SIRIA – Il nostro è tempo di grandi scoperte scientifiche, di rivoluzioni culturali e sociali, non siamo cavernicoli e primitivi ma raffinatamente tecnologici e la nostra esistenza va assumendo sempre più dimensioni ampie, attente all’ecologia, al mondo animale, alla conservazione del pianeta terra e dei beni culturali.
Eppure stiamo facendo fiasco, un fiasco clamoroso.
Sembra che la concentrazione in un luogo geografico, politico e sociale, su cui riversare acredini e divisioni, plachi la nostra coscienza e ci consenta di continuare a vivere indisturbati, semplicemente rimuovendo il dramma della Siria e continuando il nostro ritmo quotidiano indisturbato.
Se gli organismi internazionali, che peraltro manteniamo profumatamente, presiedono al bene comune che si può declinare in alcune voci essenziali:
– sconfiggere la fame;
– offrire a tutti un lavoro degno;
– garantire un’abitazione decorosa;
– assicurare la necessaria assistenza sanitaria,
ci si può legittimamente chiedere come risolvere il rebus del confronto:
– banchetti luculliani;
– stipendi favolosi;
– dimore lussuose;
– chirurgia estetica dilagante e costosissima.
Questo il nostro quadro civile (cosiddetto).
Quello incivile è ancora peggiore, come afferma il Francesco dei nostri giorni, delinea un’oscurità che sale dal cuore della persona umana, dal suo egoismo, dalla sua mancanza di riferimenti al Creatore, dalla sua certezza di essere arbitro assoluto del proprio assoluto destino: “Quando l’uomo pensa solo a sé stesso, ai propri interessi e si pone al centro, quando si lascia affascinare dagli idoli del dominio e del potere, quando si mette al posto di Dio, allora guasta tutte le relazioni, rovina tutto; e apre la porta alla violenza, all’indifferenza, al conflitto”.
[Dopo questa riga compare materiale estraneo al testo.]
Paper: PMC4504837
Gene lists read by software from the paper's tables and supplementary files (Rummagene). Names were converted to human gene symbols, whatever the organism studied; row order is not kept.

Column: v1.xml-Table_2-Inflammatory_Mediators_Timeof_injury_7_days
Genes (6): CXCL9, IL17A, IL6, CXCL10, CCL2, IL7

La concordia nazionale tanto auspicata da tutti e dal nostro servo Francesco che, non a caso, ha scelto per sé questo nome che in filigrana parla di pace e di povertà, è minata nelle sue radici e la guerra, tanto deplorata a parole e tanto sostenuta con i fatti e che porta solo
– miseria;
– fame;
– malattie;
– morte.
Questa la proposta di noi culturalmente formati.
Sarebbe interessante confrontarsi, prima di passare alla Parola evangelica, con alcuni dati statistici:
– le forniture belliche da quali industrie provengono?
– gli equipaggiamenti militari quanto costano?
– le bombe da quali Paesi civilizzati e da quali laboratori di ricerca vengono studiate, programmate e, infine, realizzate?
In poche parole:
– chi ci guadagna?
– quanto guadagna?
Tutto sulla pelle altrui. L’esito è la guerra: fame, miseria, malattie. Quando non morte che mina e distrugge quel bene comune che si chiama pace.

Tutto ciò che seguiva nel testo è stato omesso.